Find the lines below holding the word "this" and copy each of them.

↓↓↓

Organism: Homo sapiens
Source: Enrichr library Rare Diseases AutoRIF Gene Lists
Set type: genes associated with a disease
Resource: https://amp.pharm.mssm.edu/geneshot/

Genes (139):
DIABLO, TIMP1, SCT, DNAH5, DR1, CFAP300, DNAH8, SPAG1, CSK, DNAI1, HP, HLA-B, STAT1, RSPH9, KIF3A, DNAAF6, RSPH3, RHOU, SPAG6, NTM, NME8, PRC1, RSPH4A, CDC20, MCIDAS,
DNAH1, MUC5B, KIN, MSC, HGS, CCDC40, CA2, DNAH11, DNAAF4, C5, ADO, POLL, SPAG16, CCDC39, KIF3B, ERG, MUC5AC, DNAAF11, TG, BMI1, CFAP221, IFT46, PKHD1, CCNO, MCC,
MAL, NOS3, ODAD3, MEFV, CTSA, CFAP298, DNASE1, ITGAM, ODAD4, GPI, FEV, CFTR, HYDIN2, POLE, PITX2, RSPH1, C3, ASL, DNALI1, BBS4, RHO, PKD2, HYDIN, DNAAF19, SPAG17,
SCNN1B, FOXJ1, APC, DNAH6, ABO, BAD, BOLL, DRC1, RPGR, AGA, PCM1, DRC2, DNAAF2, NOS2, PIP, MBL2, NODAL, CHAT, SCD, CCS, TEK, PROP1, AK7, DNAAF1, CRP,
PPP1R11, LEFTY1, CIC, ODF2, KIFAP3, LTB, ODAD1, PDC, BCR, CFAP54, C1D, STRADA, DNAL1, FOXI1, COIL, IFT172, REN, ODAD2, SPEF2, POR, CEACAM8, DRC4, CD4, SRI, DNAH9,
CBLIF, DPT, DNAJB13, VIP, DNAI2, GAN, DYNLT2, DPCD, ZMYND10, BBS1, DYNLL1, MARCO, DNAAF3, DRC3

Gene set: Kartagener syndrome
meningoencephalitis
Homo sapiens, Harmonizome dataset DISEASES Text-mining Gene-Disease Association Evidence Scores

A central nervous system disease that involves encephalitis which occurs along with meningitis. (Human Disease Ontology, DOID_10554)

Set type: disease
Association: gene-disease associations from automated text-mining of biomedical literature
Measurement: association by text-mining

Genes (156):
CD4, NLE1, FLYWCH1, CD79A, ALB, SPIN4, CARD9, CCL5, HSD11B2, MBP, HVCN1, APP, ALG11, DYNC1LI1, EXOSC8, ATG9A, DYRK3, TNF, CCL3, TLR9, CRP, CDSN, IL1B, PRF1, CCL2,
IL4, HOPX, IFNA8, CXCL10, IL6, CCR5, ZNF197, DOCK11, ADA, CXCL1, PSME1, AIF1, LIPI, DCAF17, MSMO1, CXCL9, RAF1, SCPEP1, SWAP70, HLA-B, ACTA1, CXCR3, HLA-DPB1, STAB2, CCR2,
CLPB, DYNLT1, BLOC1S4, TLR3, TIMM8A, STAT2, MMP9, POLI, ITGAD, TLR2, IGHV3-30, FAIM2, CCL11, EIF2AK2, ATP6V0A4, GPT2, PRRC2A, ZBTB17, ACSS2, GYPC, MYD88, MSI1, DDX47, LCK, ENTPD2,
PSMB10, SERPINB6, PTGDS, ATP6V0A1, CD163, AVP, ACTB, S100B, ICAM1, MYL12A, SLURP1, ACTG1, IFNG, NELFCD, CSPG5, CD44, TLR1, GML, IL1A, THY1, ADCY9, OAS1, ADCY6, CXCL13, HSPG2,
CFAP74, B2M, NKX6-2, RAG1, CD40LG, TCIRG1, LYZ, IL17A, IKBKG, TXNDC9, TREH, AOX1, ATP6V0A2, CGB7, ADCY8, CGB5, HLA-DRB5, CA4, SH2D1A, CGB3, ACLY, CGB8, MMP12, TSG101, PPP3R1,
PPT1, HLA-DRB4, ITGAM, CD3D, DNAH8, NDUFB9, CCL1, TOB1, PGAM1, GRIN2B, ACOT13, ECI1, TRIM37, GOT1, CCL24, CTSB, CD5, STAT1, SMPD2, ARHGEF16, ISG20, MX1, CFI, GOT2, NEFL,
LAMB3, CA6, IFNA2, GET4, TLR4, HLA-DRB1
nuclear receptor subfamily 3, group C, member 1 (glucocorticoid receptor). This gene encodes glucocorticoid receptor, which can function both as a transcription factor that binds to glucocorticoid response elements in the promoters of glucocorticoid responsive genes to activate their transcription, and as a regulator of other transcription factors. This receptor is typically found in the cytoplasm, but upon ligand binding, is transported into the nucleus. It is involved in inflammatory responses, cellular proliferation, and differentiation in target tissues. Mutations in this gene are associated with generalized glucocorticoid resistance. Alternative splicing of this gene results in transcript variants encoding either the same or different isoforms. Additional isoforms resulting from the use of alternate in-frame translation initiation sites have also been described, and shown to be functional, displaying diverse cytoplasm-to-nucleus trafficking patterns and distinct transcriptional activities (PMID:15866175). [provided by RefSeq, Feb 2011] (NCBI Entrez Gene Database, 2908)

Link: http://www.ncbi.nlm.nih.gov/gene/2908
Set type: transcription factor
Association: target gene-transcription factor associations by binding of transcription factor near transcription start site of gene
Measurement: transcription factor DNA-binding by ChIP-seq

Genes (4103):
AAAS, AAGAB, AAMDC, AAR2, AARS2, AASDH, AASS, ABCA1, ABCA15P, ABCA17P, ABCA3, ABCB10, ABCB6, ABCC2, ABCC3, ABCD1, ABCD3, ABCG1, ABHD12, ABHD15, ABHD3, ABHD8, ABI2, ABLIM1, ABTB2,
ACAD10, ACADSB, ACADVL, ACBD4, ACBD5, ACBD6, ACD, ACKR1, ACMSD, ACO2, ACOT1, ACOX1, ACOX2, ACOX3, ACSF3, ACSL3, ACTB, ACTBL2, ACTG1, ACTN4, ACTR10, ACTR1B, ACTR3B, ACVR1, ADAM17,
ADAMTS10, ADAMTS8, ADAT3, ADCK5, ADGRB2, ADGRF1, ADGRF4, ADGRG6, ADGRL1, ADIG, ADIPOR2, ADM, ADNP, ADORA2B, ADPGK, ADPRH, ADPRS, ADRA1B, ADRA1D, ADRB1, ADRM1, ADSS1, AEBP2, AEN, AFAP1L2,
AFF1, AFF4, AGAP11, AGGF1, AGK, AGMO, AGO2, AGPAT2, AGR2, AGR3, AGRP, AGTPBP1, AHDC1, AHI1, AHI1-DT, AHNAK, AHNAK2, AHRR, AIMP1, AK7, AK8, AKAP10, AKIRIN1, AKR1B1, AKR1B10,
AKR1C1, AKR1C2, AKT1S1, ALCAM, ALDH1L1, ALDH3A1, ALDH3A2, ALDH3B1, ALG10, ALG5, ALKBH2, ALKBH3, ALOX5AP, ALPP, ALS2CL, ALYREF, AMDHD2, AMIGO2, AMMECR1L, AMN1, AMOTL1, AMOTL2, ANAPC11, ANAPC13, ANAPC2,
ANAPC4, ANGEL1, ANGPTL4, ANKAR, ANKFY1, ANKH, ANKHD1, ANKHD1-EIF4EBP3, ANKLE2, ANKRD1, ANKRD10, ANKRD11, ANKRD13B, ANKRD18A, ANKRD2, ANKRD20A1, ANKRD20A2P, ANKRD20A3P, ANKRD20A4P, ANKRD20A8P, ANKRD22, ANKRD27, ANKRD33B, ANKRD36, ANKRD36B,
ANKRD40, ANKRD46, ANKRD50, ANKUB1, ANLN, ANO6, ANO8, ANP32A, ANP32B, ANPEP, ANTKMT, ANXA1, ANXA11, ANXA2, ANXA4, ANXA5, ANXA8, ANXA8L1, AP1G1, AP2B1, AP3S1, AP3S2, AP4B1, AP4E1, AP4M1,
AP5S1, APAF1, APBB2, APEX1, API5, APIP, APOD, APOH, APOL1, APOLD1, APOM, APPL2, APRT, APTX, AQP5, ARAF, ARC, AREG, ARF3, ARF4, ARFGAP2, ARFRP1, ARHGAP1, ARHGAP11A, ARHGAP11B,
ARHGAP22, ARHGAP24, ARHGAP39, ARHGAP4, ARHGAP45, ARHGAP5, ARHGAP5-AS1, ARHGAP9, ARHGDIB, ARHGEF11, ARHGEF12, ARHGEF17, ARHGEF19, ARHGEF26, ARHGEF26-AS1, ARHGEF39, ARID1A, ARID1B, ARID2, ARIH1, ARL1, ARL14, ARL15, ARL4A, ARL5A,
ARL8B, ARMC5, ARMC8, ARPC3, ARRDC1, ARRDC2, ARRDC3, ARSD, ARSJ, ARSL, ART1, ART4, ASAP1, ASAP2, ASB5, ASB7, ASB9, ASCC2, ASIC4, ASMT, ASS1, ASXL1, ATAD2B, ATAD3A, ATE1,
ATF1, ATF2, ATF4, ATF6, ATF7, ATF7IP, ATG101, ATG12, ATG13, ATG14, ATG3, ATG4B, ATL1, ATL2, ATL3, ATP11B, ATP1A1, ATP1A1-AS1, ATP1B3, ATP2A2, ATP2B4, ATP4A, ATP5F1D, ATP5MC3, ATP5MF,
ATP5MF-PTCD1, ATP6V0A2, ATP6V0D1, ATP8B3, ATPAF1, ATPAF2, ATR, ATRN, ATXN1, ATXN1L, ATXN2, ATXN7L1, ATXN7L2, ATXN7L3, AUP1, AURKA, AURKAIP1, AVPI1, AXL, AZI2, B3GALNT2, B3GALT4, B3GALT5-AS1, B3GAT3, B3GLCT,
B3GNT3, B3GNT5, B3GNT6, B4GALT1, B4GALT7, BABAM2, BACC1, BAG3, BAG5, BAIAP2L2, BANF1, BANP, BAP1, BASP1, BASP1-AS1, BAX, BAZ1B, BAZ2B, BBC3, BBS1, BCAP29, BCAP31, BCAR1, BCAT2, BCL2L1,
BCL2L11, BCL2L13, BCL3, BCL7B, BCL9L, BCRP3, BDKRB2, BDP1, BEGAIN, BEST4, BFAR, BFSP1, BHLHE40, BICC1, BICD1, BICDL2, BICRA, BIRC2, BIRC3, BIRC5, BIRC6, BLCAP, BLOC1S1, BLOC1S1-RDH5, BLOC1S3,
BLOC1S5, BLOC1S5-TXNDC5, BLTP3B, BMAL1, BMF, BMI1, BMPR1B, BMS1P1, BNC1, BNC2, BOD1L1, BOLA2, BOLA2B, BORCS5, BORCS8, BORCS8-MEF2B, BPIFA4P, BPNT1, BPTF, BRAF, BRAP, BRD10, BRD3OS, BRD4, BRD7,
BRF1, BRIX1, BRMS1L, BRPF1, BRWD1, BRWD1-AS1, BSDC1, BTBD10, BTBD19, BTD, BTG1, BUD31, C11orf68, C11orf71, C11orf86, C11orf91, C12orf76, C14orf132, C15orf62, C17orf58, C19orf33, C19orf47, C19orf48P, C19orf53, C1D,
C1orf159, C1orf174, C1orf216, C1orf226, C1QTNF8, C1R, C1RL, C1RL-AS1, C1S, C2CD5, C2orf76, C3, C3orf38, C4BPB, C4orf36, C4orf46, C4orf51, C5AR1, C5orf15, C6orf132, C6orf52, C6orf89, C7orf25, C8G, C8orf33,
C8orf58, C8orf82, C9orf43, C9orf72, CA12, CA6, CA9, CABLES2, CACNA1H, CACNG6, CACTIN, CAD, CADM1, CALD1, CALM1, CALM2, CAMKK1, CAMKMT, CAMLG, CAPN2, CAPN7, CAPN8, CAPNS1, CAPRIN1, CARINH,
CARS1, CASC3, CASD1, CASP7, CASP9, CASTOR1, CASTOR2, CASTOR3P, CATIP, CATSPERG, CAV1, CAV2, CAVIN2, CBLC, CBX3, CBX4, CBX8, CCAR2, CCDC106, CCDC107, CCDC121, CCDC124, CCDC144A, CCDC144BP, CCDC144CP,
Organism: Homo sapiens
Source: Enrichr library Elsevier Pathway Collection
Set type: genes taking part in a curated pathway
Resource: http://www.transgene.ru/disease-pathways/

Genes (44):
MAP3K14 PLCG1 FOS ITPR1 IKBKB STAT5A JUN AHR IL2RB CTLA4 MAPK1 TGFBR2 GZMB GRB2 PDPK1 ZAP70 TGFB1 NFATC2 FOXP3 LAT IL10 IRF4 MAP2K2 NT5E PRF1
PTK2B AKT1 IL2 LGALS1 JAK1 SOS1 SMAD3 RAF1 JAK3 HIF1A MAP3K8 NFKBIA ENTPD1 MAPK3 TNFSF10 MAP2K1 TGFBR1 IL2RA IL2RG

Set: Treg Cells Promote Immunosuppression in Cancer Immune Escape
# ZNF214 (zinc finger protein 214)

Organism: Homo sapiens
Source: ChEA3 tissue library, brain
Content: genes co-expressed with the factor in samples of this tissue

Co-expressed genes (300):
VN1R65P, TMCO6, NOP16, MECOM, PUF60, COG7, CACNA2D4, CENPI, HSPE1P7, RP4-609E1.2, CYCSP28, LY6G6F, RP11-402D21.3, DUTP4, MTHFD2, RP11-395C17.1, LAMB4, ABHD14B, RP11-709A23.2, PDZD9, KLRC1, DUX4L28, LRRC77P, RP11-556O9.3, RP11-28O3.1,
HDHD5, DUS2, PTTG1, PDGFD, UQCC4, ZNF468, CTD-2583A14.10, TGIF2LY, COL11A1, RP11-167P22.4, RP11-672A2.7, ERN1, CCNT1, RP11-751L19.1, RNF8, POLRMT, RP11-740N7.3, CLEC3A, DAMA-236L13.19, CTD-2593A12.2, GS1-184P14.2, RPL26P3, HTR3B, UPK3BP1, AE000660.4,
ZNF45, PHF11, AC004019.10, LRRC61, TMEM52B, CELA3B, BNIP3P17, RP11-126O22.1, SUMO2P16, FFAR1, RBM17P4, SPDYE8, DAPP1, SKAP1, TOMM20P1, RP11-741G21.1, DNAJC19P6, RP11-383G6.4, C22orf31, RP11-56H16.1, CCDC102A, OR51B8P, CTD-2179L22.1, SPDYE11, CPAP,
MRPS33P2, NPAP1, SPDYE9, GNL3, TCEANC2, RP11-350G24.2, NOTCH2NLA, RP11-480O10.2, NEIL3, CENPO, SLCO6A1, ZNF644, RPS26P15, TRPM8, ZNF786, AC006116.22, AGO3, OTX1, CNOT9, HSP90AB1, RPL17P35, RPS15AP32, TAS2R18P, DNAI7, CDRT15P1,
MTG1, AC079809.2, TIGD1, CDC27, RIMKLBP1, UBA3, AP1S3, CDH17, MTND4P34, ANKRA2, SRSF6, PTPN7, GOLGA6L17P, BTF3P6, DCLRE1C, CTD-2515H24.1, PKD1L2, ASB8, HTR1DP1, IFNK, VNN2, NEURL3, SLC6A14, THRAP3, CA1,
TOGARAM2, RP11-461G12.2, TOP3B, ADAM3A, ABCG5, RP11-411B10.4, CENPL, SPAG11B, CDH26, DCLRE1A, RPL4P5, NLRP3, NCF1, HSP90AB7P, TGM5, CKS2, TMEM64, RP11-462D18.2, KCNE1, RP11-95J11.1, KDM6A, ZNF440, EIF4E, RP11-445J14.1, TMPRSS11F,
RP11-598D12.4, NHEJ1, BNIP3P10, RP1-261D10.1, RP1-217P22.2, ZNF286A, ECT2, BSND, TTK, IFNLR1, MIER1, TTC9, ACOT4, RP11-87N24.1, RPL3L, TRIM58, KLF8, HNRNPCP1, OR4C10P, TMEM150B, PHB1, DOCK8, DHTKD1, RP11-757C15.4, POLR2I,
GGTLC2, WFDC1, R3HCC1L, RP11-166O4.4, FRYL, GNAI3, PROM2, TMEM236, CTA-331F8.1, AL353898.1, LRRC74B, NEDD8, HRG, OR2A9P, RP11-572P18.1, THUMPD1, CIART, RP11-472F14.4, UOX, CSPG4P12, KLHL31, FCAMR, MMS22L, TMEM203, OR10H1,
GPATCH2, MLANA, OSGEP, LDLRAD1, MLKL, ZNF311, CLDN12, CSNK1A1, TTC32, ABO, LBP, RINL, MRAP2, NBEAL1, MT4, WDHD1, RP11-1277A3.2, LY6G6D, RP11-638I2.10, SORBS2, SRSF10, HCAR1, TRIM61, PDS5B, REEP4,
RP11-63P12.2, C10orf55, FBXO5, CCDC141, CDC23, ZMYM1, RAD51B, RP11-310N16.1, RP11-613H2.1, ZNF208, NUP35, ZFP30, LDHAL6CP, RP11-576C12.1, RP11-460N20.3, AC130709.1, IYD, TMEM184A, CDC25C, FAM219B, GPX7, ZC3H11D, PCMTD1P2, DUSP19, SLC29A4,
ZNF876P, AC073065.3, TENT4B, SFTPB, CTC-359D24.3, RAB33B, MAPK1IP1L, RP3-449O17.1, DGKE, PTCD3, TSPAN6, EFHC1, GUSBP9, CPT1C, HMGA2, LCLAT1, SMIM22, HDC, PAM, CTD-2555K7.1, DCUN1D1, AC008072.1, HCFC2P1, CDK13, CTD-2651B20.5,
RDH16, PM20D2, ZNF518A, RP11-386I23.1, NAA25, METTL3, NCMAP, EFCAB12, COX7A2, TMEM88, LDHB, CCDC62, TOR1AIP2, DPYSL2, TRIOBP, RP11-885L14.1, ZNF791, MTF2, BRAFP1, RPL7, NUDT19P5, PFDN1, RP11-203I2.2, PATL2, CMTR2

↑↑↑

TASK RESPONSE =>
nuclear receptor subfamily 3, group C, member 1 (glucocorticoid receptor). This gene encodes glucocorticoid receptor, which can function both as a transcription factor that binds to glucocorticoid response elements in the promoters of glucocorticoid responsive genes to activate their transcription, and as a regulator of other transcription factors. This receptor is typically found in the cytoplasm, but upon ligand binding, is transported into the nucleus. It is involved in inflammatory responses, cellular proliferation, and differentiation in target tissues. Mutations in this gene are associated with generalized glucocorticoid resistance. Alternative splicing of this gene results in transcript variants encoding either the same or different isoforms. Additional isoforms resulting from the use of alternate in-frame translation initiation sites have also been described, and shown to be functional, displaying diverse cytoplasm-to-nucleus trafficking patterns and distinct transcriptional activities (PMID:15866175). [provided by RefSeq, Feb 2011] (NCBI Entrez Gene Database, 2908)
Content: genes co-expressed with the factor in samples of this tissue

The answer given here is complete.